Of course, companies like Microsoft, Adobe, and Symantec would say the DRM they use for product activation isn't intended to remotely disable their programs. But can we trust them to tell us what their true intentions are? Most product activation is based on technology from DRM vendors similar to the Macrovision C-Dilla software used by Intuit last year for TurboTax 2002 product activation. Such technology offers a host of phone-home and spyware capabilities to choose from should the software publisher wish to implement them.
And that's just the DRM we know about. Software publishers are under no obligation to tell us they're employing DRM in their products. If fact, the DMCA implies they have the right to be as secretive as they want. That's because the DMCA endorses DRM in a rather backhanded kind of way - by saying that no person shall "circumvent a technological measure" used by copyright holders to protect their works. So while requiring users to keep their hands off DRM, the DMCA puts no requirements on what kind of technological measures the copyright holders can choose to implement.

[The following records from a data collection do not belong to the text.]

Column: mmc5.xlsx-h_all_v2022_1_Hs_symbols-Unnamed_675
Genes (261): ABCB8, ACRBP, AIMP1, AKAP6, AMIGO1, ANXA11, AP3D1, APOC3, APP, AQP12A, ARHGEF25, ARK2C, ARLN, ARPC1A, ARRB1, ATP6V0A4, ATP6V1E1, ATR, AVPR1A, AZI2, B2M, BCL2, BEND3, BICD1, BRSK2, C3, CACNA1I, CAMK1D, CAV1, CCL13, CCL5, CD3D, CD80, CDC25C, CDK10, CDK5R2, CEP44, CKMT1A, CLEC4G, CNOT9, COA6, CPAP, CSRP3, CTAGE9, CX3CL1, CXCR4, CYRIB, DDR1, DGKZ, DNAJB13, DYNLRB2, EFCAB11, EIF3L, ELMO3, ENPP7, EZR, F8A2, FMNL3, FOXK2, FOXL2, GDA, GEMIN2, GFM1, GHRL, GINS1, GPRC5D, GTPBP2, H1-2, H3C1, HACD4, HACE1, HARS1, HAUS7, HDGF, HES5, HIF1AN, HLA-DQB2, HLA-DRA, HMGCLL1, HMGCS2, HNRNPH1, HNRNPU, HPR, HSP90AA1, HSP90AB1, HSP90B1, HTN1, HVCN1, ICAM1, ID2, IFIH1, IFT22, IGF2, IGFBP3, IL18, IL1B, ILK, INHBB, INPPL1, INSR, IRAK4, IRF2, IRS2, ITGB2, ITSN2, JAK2, JUN, KCNH2, KCNIP3, KCNN4, KIF16B, KLHL1, KPNA1, KRT31, KRT81, LAMC1, LBP, LCT, LEUTX, LGALS9, LOXL3, LRRC24, MACROD1, MAGEB3, MAGEL2, MAP1B, MAP2K2, MAP3K7, MAP7D3, MAPT, MEIS2, MLXIPL, MMP3, MRPL23, MRPL50, MYO1A, NDUFA2, NONO, NOS1, NOTCH1, NPHS1, NRP1, NUF2, NUMBL, OR52E6, OR6S1, OSBPL2, P2RX1, P2RX7, PCBP4, PDE2A, PDGFA, PDXP, PDZK1, PELI1, PF4, PGM1, PHOX2B, PIK3C3, PIK3CA, PIK3R2, PIM3, PINK1, PLA2G6, PLAU, PLEKHM1, PLEKHO1, PNLIP, POLR2J, PPP1R3B, PPP2R5B, PRAMEF4, PRKAG1, PRMT2, PROS1, PROX1, PRRX1, PSMB10, PSMD6, PTGIR, PTH1R, PTPRJ, QTRT1, RAB20, RAB6A, RAF1, RAP1GAP, RARG, RCN3, RDX, RET, RGPD1, RIPK1, RNF113A, RPS15, RPS4Y2, S100A11, SAA1, SBDS, SCAMP1, SCARB1, SCART1, SCGB1A1, SCN1B, SCN2A, SCNN1B, SEMA5A, SERPINA1, SERPINI1, SGK1, SHB, SHISA5, SIX6, SKIL, SLAMF1, SLC19A1, SLC35D3, SLC6A3, SMAD5, SMPD1, SMYD3, SOCS5, SOS1, SOX15, SPAM1, SRC, SSB, STAT2, STK4, STOML2, STRA6, STRN, SYNJ2, TACR1, TBCCD1, TGM5, THBS1, TMEM177, TOMM70, TOP2B, TREM2, TRPV5, TSC2, TTBK1, TTPAL, TUBA4B, TXNDC2, UBE2J1, UBE2N, UBE2O, UBE2V1, UCN, USP17L2, USP37, VCP, VNN1, VWC2, WFS1, WNT11, ZMAT4, ZNRF3

Column: mmc5.xlsx-h_all_v2022_1_Hs_symbols-Unnamed_676
Genes (257): AAAS, ABCG4, ADAM9, AGK, AMBRA1, ANO7, APEH, APPL2, AQP4, ARHGAP44, ARHGDIG, ARID4B, ASCC2, ATG5, ATP2C2, ATXN1L, AURKA, AVPR1B, BAX, BBOX1, BCAR1, BMI1, BMP2, BOLA3, BTG2, CACNA1H, CALB1, CALM2, CAV1, CAV2, CCL14, CCL7, CCND2, CCNI2, CD3E, CD86, CELA2A, CENPS, CEP85, CER1, CHMP1B, CNOT2, COLGALT1, CORT, CRACR2A, CRLF2, CTPS2, CUL4A, CYB5B, CYP26B1, DGKE, DNAH3, DPM3, DRAXIN, DYNLRB1, EFCAB12, EXOC1L, F8A3, FAM110A, FOXL2, FRAS1, GNL3L, GRIPAP1, GTPBP10, GUCA1C, H3C10, HACD4, HCAR2, HCK, HERC5, HERPUD2, HIP1R, HK2, HLA-DQA1, HLA-DRB1, HLA-G, HNRNPH2, HSP90AB1, HSPD1, HTN3, ID4, IFNG, IGF2R, IGFBP5, IL1RAP, ILK, INCENP, INS, INSIG1, IRF3, IRF8, ITGB1BP1, ITGB3, JCHAIN, JUN, KCNB1, KCNH1, KCNIP2, KCNJ1, KCNK3, KIAA0319, KIR2DL1, KLF7, KPNB1, KRT32, KRT82, LAMC2, LAMTOR4, LAPTM5, LCN2, LDLR, LIF, LIPI, LMX1A, LRSAM1, LZTR1, MAGEB4, MAGEF1, MAP2, MARK1, MCM2, MIB1, MICALL2, MMP8, MORC4, MRPL37, MRPL49, MRTO4, MVP, MYO1C, N4BP1, NANOS2, NBAS, NDUFA3, NOMO3, NPM1, NPY, NR3C1, NR4A1, NRBF2, OAZ1, OR52E8, ORC2, P2RX3, P2RY1, PARD6B, PAX2, PDX1, PFKM, PGM3, PI3, PIGG, PIK3CG, PIN1, PITPNM1, PKN2, PKNOX1, PLA2G10, PLAUR, PODXL, POLR2K, PPP3CA, PRKCA, PRKX, PRMT1, PRSS2, PSMC3, PSMC5, PSMD1, PSMD12, PTH, PTN, PTPN3, PTTG1IP, PTX3, RAB19, RAB27A, RAG1, RASA1, RB1, RBM38, REG1A, RELA, RIPK2, RNF186, RPL24, RPS15A, RPS6KB1, RWDD1, S100A12, SCN2A, SCN2B, SCNN1D, SDC1, SDC4, SEC24D, SECISBP2, SERPINB13, SIRT6, SLC12A8, SLC13A3, SLC1A1, SLC20A1, SLC39A10, SLC6A4, SLC71A1, SMAD6, SMPD3, SNAP25, SOX8, SP2, SPHK1, SPI1, SPINK7, SRC, SRI, SSR3, STAT3, STIMATE, STRIP2, STX3, SYNGAP1, SYT17, TBXA2R, TDRD12, TENM2, TET2, TGM6, THBS2, TLR9, TLX1, TP53, TRABD2B, TRAF6, TREML1, TSC2, TSHR, TSPO, TTR, TUBGCP5, TUT7, UBE2V1, UBE2V2, USP53, VEGFA, VRK2, WASL, WNK1, WNT16, WNT3A, XRCC5, ZC3H10, ZDBF2, ZMYM2, ZNF219, ZNF404, ZNF580
Column: CAS-116-2317-s002.xlsx-Table_S1_Gene_Effect-Unnamed_30
Genes (873): AAMP AARS1 ABCB7 ABCE1 ABT1 ACTL6A ACTR10 ACTR2 ADAMTSL4 ADSL AFG2B AFG3L2 AHCTF1 AIRIM AKIRIN2 ALDOA ALG1 ALG11 ALG14 ALG2 ANAPC1 ANAPC11 ANAPC4 ANAPC5 ANKLE2 AQR ARCN1 ARIH1 ARL2 ARMC7 ATP1A1 ATP2A2 ATP5F1A ATP5F1D ATP5MF ATP6V0C ATP6V0D1 ATP6V1A ATP6V1B2 ATP6V1C1 ATP6V1E1 ATP6V1F ATP6V1H ATR AURKB BANF1 BCAS2 BCLAF1 BIRC5 BRF1 BRF2 BRIX1 BTF3 BUB3 BUD23 BUD31 BYSL CAPZB CARS1 CCNH CCNK CCT2 CCT3 CCT4 CCT6A CCT8 CDAN1 CDC123 CDC16 CDC20 CDC23 CDC37 CDC45 CDC5L CDC6 CDC7 CDIPT CDK1 CDK7 CDK9 CENPA CENPK CENPL CENPT CENPW CFAP298 CFL1 CHAF1B CHCHD4 CHEK1 CHERP CHMP2A CHMP4B CHMP6 CHTF8 CIAO1 CIAO2B CIAO3 CINP CKAP5 CLNS1A CLP1 CLTC CNOT3 COG3 COPA COPB1 COPB2 COPE COPG1 COPS2 COPS4 COPS5 COPS6 COPS8 COPZ1 COX7B CPSF1 CPSF2 CPSF3 CPSF4 CRCP CRNKL1 CSTF1 CTCF CTDP1 CTNNBL1 CTU2 CWC22 DAD1 DAP3 DARS1 DBF4 DBR1 DCLRE1B DCTN6 DDB1 DDOST DDX10 DDX18 DDX20 DDX3X DDX41 DDX47 DDX49 DDX51 DDX54 DDX55 DDX56 DDX59 DDX6 DHDDS DHPS DHX15 DHX33 DHX37 DHX8 DHX9 DIMT1 DKC1 DMAP1 DNAJA3 DNAJC19 DNLZ DNM1L DONSON DPAGT1 DPH3 DTL DTYMK DUT DYNC1H1 DYNC1I2 DYNLRB1 EAPP ECD EEF1A1 EEF2 EEFSEC EFTUD2 EIF1AX EIF2B2 EIF2B4 EIF2S3 EIF3A EIF3B EIF3D EIF3E EIF3F EIF3G EIF3H EIF3I EIF4A3 EIF4E EIF5 EIF5A EIF6 ELAC2 ELL ELOB ELOC ELP1 ELP3 ELP5 ELP6 EMC3 EMC7 EPRS1 ERCC2 ERCC3 ERH ESPL1 ETF1 EWSR1 EXOSC2 EXOSC4 EXOSC6 EXOSC7 FAM133B FARSA FARSB FAU FBL FECH FEN1 FIP1L1 FSAF1 GAPDH GARS1 GEMIN4 GEMIN5 GEMIN6 GEMIN7 GGPS1 GINS1 GINS2 GINS4 GLRX3 GNB1L GPKOW GPN2 GPS1 GPX4 GSPT1 GTF2A2 GTF2B GTF2E2 GTF2H3 GTF3C1 GTF3C2 GTF3C5 GTPBP4 GUK1 H2AC15 H2AZ1 H2BC11 H2BC4 HARS1 HAUS1 HAUS4 HAUS5 HAUS6 HAUS7 HCFC1 HEATR1 HINFP HJURP HMGCS1 HNRNPH1 HNRNPK HNRNPL HNRNPU HSCB HSPA9 HSPD1 HSPE1 HYOU1 IARS1 IARS2 IGBP1 ILF2 ILF3 IMP3 INCENP INO80 INTS11 INTS2 INTS3 INTS4 INTS5 INTS6 INTS8 IPO11 ISCA2 ISCU ISY1 KANSL2 KANSL3 KARS1 KAT8 KIDINS220 KIF11 KIF18A KIF23 KPNB1 KRR1 LARP1 LARS1 LARS2 LAS1L LCE2C LETM1 LONP1 LRR1 LSM2 LSM3 LSM4 LSM5 LSM7 LSM8 LTO1 LUC7L3 LYRM4 MAD2L1 MAD2L2 MAGOH MAGOHB MAK16 MARS1 MARS2 MASTL MAT2A MBTPS1 MCL1 MCM2 MCM3 MCM3AP MCM4 MCM5 MCM7 MDN1 MED11 MED17 MED20 MED22 MED30 MED31 MED6 MED8 METAP1 METTL16 MFAP1 MFN2 MMS19 MMS22L MRPL38 MRPL44 MRPL45 MRPL47 MRPL57 MRPS14 MRPS16 MRPS21 MRPS22 MRPS5 MTBP MTOR MTREX MYC MZT1 NAA50 NACA NAPA NARS1 NAT10 NCAPD2 NCAPG NCAPH NCBP1 NCBP2 NDC80 NDOR1 NDUFAB1 NEDD1 NEDD8 NELFB NFS1 NIFK NIP7 NMT1 NOB1 NOC4L NOL10 NOL7 NOL8 NOL9 NOP10 NOP16 NOP2 NOP56 NOP58 NPAT NPLOC4 NSF NSL1 NSMCE3 NUDT21 NUF2 NUP107 NUP133 NUP205 NUP214 NUP43 NUP85 NUP88 NUP93 NUTF2 NVL OGT OIP5 ORC6 OSGEP PABPC1 PABPN1 PAFAH1B1 PAK1IP1 PAM16 PARS2 PCBP1 PCBP2 PCID2 PCNA PDAP1 PDCD11 PDRG1 PFDN6 PGK1 PGS1 PHAX PHB1 PHB2 PHF5A PKM PKMYT1 PLK1 PLK4 PMF1 PMPCB PNN PNO1 PNPT1 POLA1 POLA2 POLD1 POLD3 POLE POLE2 POLG POLR1C POLR1F POLR2B POLR2C POLR2D POLR2E POLR2F POLR2G POLR2H POLR2I POLR2L POLR3A POLR3B POLR3C POLR3D POLR3F POLR3H POLR3K POP1 POP4 POP5 POP7 PPIL1 PPIL2 PPP1R8 PPP2CA PPP4C PPWD1 PRC1 PREB PRELID1 PRELID3B PRIM1 PRMT1 PRMT5 PRORP PRPF19 PRPF31 PRPF38A PRPF38B PRPF4 PRPF6 PRPF8 PSMA2 PSMA3 PSMA4 PSMA5 PSMA6 PSMA7 PSMB1 PSMB2 PSMB3 PSMB4 PSMB5 PSMB6 PSMC1 PSMC2 PSMC3 PSMC6 PSMD11 PSMD12 PSMD3 PSMD4 PSMD6 PSMD7 PSMG3 PSMG4 PSTK PTCD3 PTPMT1 PTPN23 PUF60 PWP2 QARS1 RABGGTA RABGGTB RACK1 RAD1 RAD17 RAD51 RAD9A RAN RANGAP1 RBBP4 RBBP5 RBBP6 RBM17 RBM22 RBM39 RBM8A RBMX RBX1 RCC1 RCL1 RFC2 RFC3 RFC5 RFT1 RINT1 RIOK1 RMP64 RNGTT RNPC3 ROMO1 RPA1 RPA2 RPA3 RPAIN RPAP1 RPAP2 RPF1 RPF2 RPL10A RPL11 RPL12 RPL13 RPL13A RPL14 RPL15 RPL17 RPL18 RPL18A RPL19 RPL21 RPL23 RPL23A RPL24 RPL26 RPL27 RPL27A RPL3 RPL30 RPL31 RPL32 RPL35 RPL35A RPL36 RPL36A RPL37 RPL37A RPL38 RPL4 RPL5 RPL6 RPL7 RPL7A RPL7L1 RPL8 RPLP0 RPLP1 RPLP2 RPN1 RPP21 RPP30 RPS10 RPS11 RPS12 RPS13 RPS14 RPS15 RPS15A RPS16 RPS18 RPS19 RPS2 RPS20 RPS21 RPS23 RPS24 RPS25 RPS27A RPS29 RPS3 RPS4X RPS5 RPS6 RPS7 RPS8 RPS9 RPSA RPTOR RRM1 RRM2 RRN3 RRP12 RRP9 RSL1D1 RTF2 RUVBL1 RUVBL2 SACM1L SAE1 SAP18 SAP30BP SARS1 SART1 SART3 SBNO1 SCAP SCFD1 SDE2 SEC13 SEC61A1 SEH1L SEM1 SENP6 SEPSECS SF1 SF3A1 SF3A2 SF3A3 SF3B2 SF3B3 SF3B4 SF3B5 SF3B6 SFPQ SKIC8 SKP1 SLC35B1 SLC39A7 SLC7A6OS SLU7 SMARCB1 SMC1A SMC2 SMC3 SMC4 SMC6 SMG5 SMG6 SMG7 SMU1 SNAPC1 SNAPC2 SNAPC3 SNAPC5 SNF8 SNRNP200 SNRNP25 SNRNP40 SNRNP70 SNRPA1 SNRPB SNRPC SNRPD1 SNRPD3 SNRPF SNU13 SNW1 SOD1 SOD2 SPC24 SPC25 SPCS3 SPDL1 SPOUT1 SRBD1 SRCAP SRP19 SRP54 SRP72 SRPRB SRRT SRSF1 SRSF11 SRSF2 SRSF3 SRSF7 SS18L2 SSRP1 SSU72 STX5 SUMO2 SUPT16H SUPT6H SUPV3L1 SUZ12 SYMPK SYS1 TACC3 TAF1B TAF1C TAF6 TAF7 TAF8 TAMM41 TANGO6 TARDBP TARS1 TBCA TBCB TBCD TBL3 TCP1 TELO2 TFIP11 THAP1 THG1L THOC2 THOC3 TICRR TIMELESS TIMM10 TIMM13 TIMM44 TIMM9 TINF2 TMEM258 TNPO3 TOE1 TOMM22 TOMM40 TONSL TOP1 TOP2A TOP3A TOPBP1 TP53RK TPI1 TPR TPT1 TPX2 TRAIP TRAPPC1 TRIAP1 TRMT112 TRNT1 TSG101 TSLIG1 TSR1 TSR2 TTC1 TTC27 TTI1 TTI2 TUBA1B TUBB TUBG1 TUBGCP2 TUBGCP4 TUBGCP5 TUFM TUT1 TWNK TXN TXNL4A TXNL4B U2AF1 U2AF2 U2SURP UBA1 UBA2 UBA52 UBE2I UBE2M UBE2N UBL5 UBTF UFD1 UPF2 URI1 USP36 USP5 UTP15 UTP18 UTP20 UTP4 VARS1 VARS2 VCP VIRMA VMA22 VMP1 VPS25 VPS28 VRK1 WARS1 WBP11 WDHD1 WDR12 WDR18 WDR3 WDR33 WDR36 WDR43 WDR5 WDR55 WDR70 WDR73 WDR74 WDR75 WDR77 WDR82 WEE1 WTAP XAB2 XPO1 XPR1 XRCC5 XRCC6 XRN1 XRN2 YAE1 YARS1 YARS2 YEATS4 YJU2 YRDC YY1 ZBTB11 ZBTB35 ZMAT5 ZNHIT2 ZPR1
Column: 41598_2026_58977_MOESM1_ESM.pdf-228-CD82
Genes (14): ADA, BAALC, CPNE2, DISC1, DOCK6, EHD4, JAM3, LYN, MARCHF2, PLCL1, PPP1R18, SH3BP5, SRPX, TNFRSF1B

Column: 41598_2026_58977_MOESM1_ESM.pdf-307-Geneid
Genes (32): ACKR1, ADH7, ALDH3A1, ART5, BPIFB2, CCN5, CELF5, CHRM2, CYP1A1, CYP1A2, CYP3A4, DLK1, DRD1, HS3ST2, LGR5, LHX6, LYPD2, RGSL1, RHBG, RSPO2, SERTM2, SLC12A1, SLC13A3, SLC1A7, SLC22A11, SLC6A2, SLCO1B3, SOSTDC1, SYT10, TERB2, TLL1, WNT2

Column: 41598_2026_58977_MOESM1_ESM.pdf-307-Symbol
Genes (33): ACKR1, ADH7, ALDH3A1, ART5, BPIFB2, CCN5, CELF5, CHRM2, CYP1A1, CYP1A2, CYP3A4, DLK1, DRD1, HS3ST2, LGR5, LHX6, LYPD2, RGSL1, RHBG, RSPO2, SERTM2, SLC12A1, SLC13A3, SLC1A7, SLC22A11, SLC6A2, SLCO1B3, SOSTDC1, SYT10, TERB2, TLL1, WNT2, XK

Column: 41598_2026_58977_MOESM1_ESM.pdf-308-ENSG00000237637
Genes (29): BHLHA9, BMP6, BMPR1B, BRINP1, CRIPTO, CRIPTO3, DGKG, DHRS9, FGF2, FRMD7, GATA5, GPNMB, HHIP, KANK4, KCNJ5, NKD1, OAT, PCDHAC2, RSPO3, SELP, SGIP1, SLC17A8, SP5, SPINK1, SYT1, TLX1, TMEM154, TREM2, ZNF804A

Column: 41598_2026_58977_MOESM1_ESM.pdf-308-FRY-AS1
Genes (30): BHLHA9, BMP6, BMPR1B, BRINP1, CRIPTO3, DGKG, DHRS9, FGF2, FRMD7, GATA5, GPNMB, HHIP, KANK4, KCNJ5, NKD1, OAT, PCDHAC2, RASL10B, RSPO3, SELP, SGIP1, SLC17A8, SP5, SPINK1, SYT1, TLX1, TMEM154, TREM2, XK, ZNF804A

Column: 41598_2026_58977_MOESM1_ESM.pdf-309-ENSG00000104951
Genes (35): ADM2, APBA2, ASCL1, ATP8B3, AXIN2, C14orf180, CNTNAP2, COL21A1, CXCL14, CYP26B1, DHRS2, DPP4, FGF21, FGFBP2, GLUL, HPSE, HSPA6, HYDIN, KCNIP2, KIF25, LAMA3, LRRTM4, NOTUM, PEG10, PHYHIP, PITPNM3, RAMP1, RD3L, RND2, SLC16A7, SOWAHD, TBX3, TNFRSF19, TPPP, VLDLR

Column: 41598_2026_58977_MOESM1_ESM.pdf-309-IL4I1
Genes (37): ADM2, APBA2, ASCL1, ATP8B3, AXIN2, C14orf180, CNTNAP2, COL21A1, CXCL14, CYP26B1, DHRS2, DPP4, FGF21, FGFBP2, GDF2, GLUL, HPSE, HSPA6, HYDIN, KCNIP2, KIF25, LAMA3, LRRTM4, NOTUM, PEG10, PHYHIP, PITPNM3, RAMP1, RD3L, RND2, SLC16A7, SOWAHD, TBX3, TNFRSF19, TPPP, VLDLR, XK

Column: 41598_2026_58977_MOESM1_ESM.pdf-310-ENSG00000095596
Genes (32): ABHD1, ACP5, CEACAM3, CLDN2, CNKSR2, CPXM2, CYP2E1, ELN, EOMES, GTF2IRD1, IL13RA2, KAZALD1, KLRF1, LRRC31, MROH2A, MTMR11, OMG, OTOA, PDE6G, PLA2G7, PLIN1, PPBP, PTGDR, RAB42, RENBP, RHOBTB1, SLC37A2, SNTG1, TRHDE, UST, VSTM2L, WNT11

Column: 41598_2026_58977_MOESM1_ESM.pdf-310-CYP26A1
Genes (33): ABHD1, ACP5, CEACAM3, CLDN2, CNKSR2, CPXM2, CYP2E1, ELN, EOMES, GTF2IRD1, IL13RA2, KAZALD1, KLRF1, LRRC31, MROH2A, MTMR11, OMG, OTOA, PDE6G, PLA2G7, PLIN1, PPBP, PTGDR, RAB42, RENBP, RHOBTB1, SLC37A2, SNTG1, TRHDE, UST, VSTM2L, WNT11, XK

Column: 41598_2026_58977_MOESM1_ESM.pdf-311-ENSG00000100027
Genes (35): ABTB3, ACSL6, ADGRG5, AKAP19, ANKRD55, CD200R1, CYP2C19, CYP3A43, CYP7A1, DAPK2, FBLN2, FCGR2B, GPM6A, HSD17B14, ILDR2, KIF19, LRAT, NAGS, OVGP1, PIK3R5, PLAC8, PPP1R3G, PRF1, PTGS1, RANBP3L, RELN, ROPN1B, SCART1, SGCE, SIGLEC9, SSTR1, SYTL5, TCF7, TFF3, ZNRF3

In context of the electronic self help scenario, there is one other important aspect of the DMCA I should mention: the DMCA "takedown" provisions. Under the DMCA, copyright holders get to demand that anything they claim infringes their rights be removed immediately. The music and movie industries have pushed this to the point where the right of copyright holders to wreak havoc in the pursuit of any infringement claim, no matter how spurious, now appears to be sacrosanct. So if a software publisher in a dispute decides to bring your company to its knees by alerting their DRM to turn off your software, they are only following their clear mandate under federal law.
It's one thing to connect the dots between electronic self help and DRM, but is there anything that can be done about it? Well, I can offer one do-it-yourself tip for how IT managers can try to smoke out DRM-infested software. One reader recently passed on this language from a software contract he'd seen:
"The vendor shall not include any Vendor Induced Inhibiting Code (or VIIC) or any other inhibitor data or software licensed under this agreement. VIIC is defined as any deliberately-included application or system code that will degrade performance, result in inaccurate data, deny accessibility, or adversely effect, in any way, programs or data or use of the system. The vendor represents, warrants and covenants that the licensed software and all software upgrades shall not contain any computer code that would disable the licensed software or impair in any way its operation based on the elapsing of a period of time, exceeding an authorized number of copies, advancement to a particular date or numbers or other similar self-destruct mechanisms (sometimes referred to as "time bombs," "time locks," or "drop dead" devices) or that would permit the vendor to access the licensed software to cause such disablement or impairment (sometimes referred to as a "trap door" device)."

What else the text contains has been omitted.